After that I had to try out various walkers and walk around with it. It was exhausting.

This pulmonary hypertension is literally sucking the life out of me.  It is harder than ever to walk as my breathing is effected. That, plus the hole in my heart is leaching the oxygen out of my blood cells..It makes me suffer from dizzy spells and I have to grab onto something to stop falling over ..

So today and yesterday I have been sitting down a lot. Normally I sit in front of our kitchen window which is very sunny and has a good outlook. I love watching the white cabbage moths and the birds in our back yard. It sooths me as it's very relaxing. 

It's easy to be depressed. But I don't want to stay there. While there's life, there's hope. And speaking of hope, I have been praying and thanking God that I am His child. The hope of Jesus coming for His Church, His Bride in the Rapture is a real hope to cling to.  

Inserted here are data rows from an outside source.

Riboflavin biosynthesis in Allosphingorhabdus lutea

Class: Cofactor biosynthesis. Proteins placed by automatic annotation (unreviewed entries).

Sub-pathway: 2-hydroxy-3-oxobutyl phosphate from D-ribulose 5-phosphate
Step 1 of 1: 3,4-dihydroxy-2-butanone-4-phosphate synthase (EC 4.1.99.12). Genes: ribB (LPB140_04500, A0A1L3JAP0)
  D-ribulose 5-phosphate = (2S)-2-hydroxy-3-oxobutyl phosphate + formate + H(+) [RHEA:18457]

Sub-pathway: 5-amino-6-(D-ribitylamino)uracil from GTP
Step 1 of 4: GTP cyclohydrolase II (EC 3.5.4.25). Genes: ribA (LPB140_11205, A0A1L3JDM9)
  GTP + 4 H2O = 2,5-diamino-6-hydroxy-4-(5-phosphoribosylamino)-pyrimidine + formate + 2 phosphate + 3 H(+) [RHEA:23704]

Sub-pathway: riboflavin from 2-hydroxy-3-oxobutyl phosphate and 5-amino-6-(D-ribitylamino)uracil
Step 1 of 2: 6,7-dimethyl-8-ribityllumazine synthase (EC 2.5.1.78). Genes: ribH (LPB140_04505, A0A1L3JAP5)
  (2S)-2-hydroxy-3-oxobutyl phosphate + 5-amino-6-(D-ribitylamino)uracil = 6,7-dimethyl-8-(1-D-ribityl)lumazine + phosphate + 2 H2O + H(+) [RHEA:26152]

Not placed at a step:
Other members. Genes: LPB140_01265 (A0A1L3J978), LPB140_02860 (A0A1L3JEI9)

His love and His promise to keep me and bring me to Himself keeps me going. And as I sit here in the window sunlight, you can be sure I am looking up.

It's all too much

 

So recently I have had chest pain in angina and breathing problems coupled with what I thought was fatigue from an ongoing fibromyalgia flare.

My blood pressure sky rocketed, requiring a visit to a cardiologist who ordered an echocardiogram. My general practitioner told me if the results were bad, he would contact me. And he did.

I got the call last Friday telling me to make an appointment for a phone consult so I ended up speaking to the doctor on Monday. He told me I have heart failure due to Pulmonary Hypertension.

There is no cure for it but there are some treatments. I am already on blood thinners which I will stay on as PH can cause blood clots in the lungs. I already take 7 blood pressure tablets a day.

I often have felt dizzy and this is another symptom of PH and I feel like I can't get enough air in at times. The time will come when I will probably need oxygen at home.

Forget about exercise- I nearly collapse with exhaustion after walking up our long passage to answer the door.

I will know more tomorrow when I see the doctor in person. This is needful because he wants to check out the swelling in my feet, ankles and legs. I suspect I have fluid in my abdomen too. It hurts and is tight like a drum.

I had a blood test yesterday to check on my kidney function and this will be a regular thing.

Lately it's been one thing after another and I am a tad depressed. Prayers would be much appreciated. It's all too much!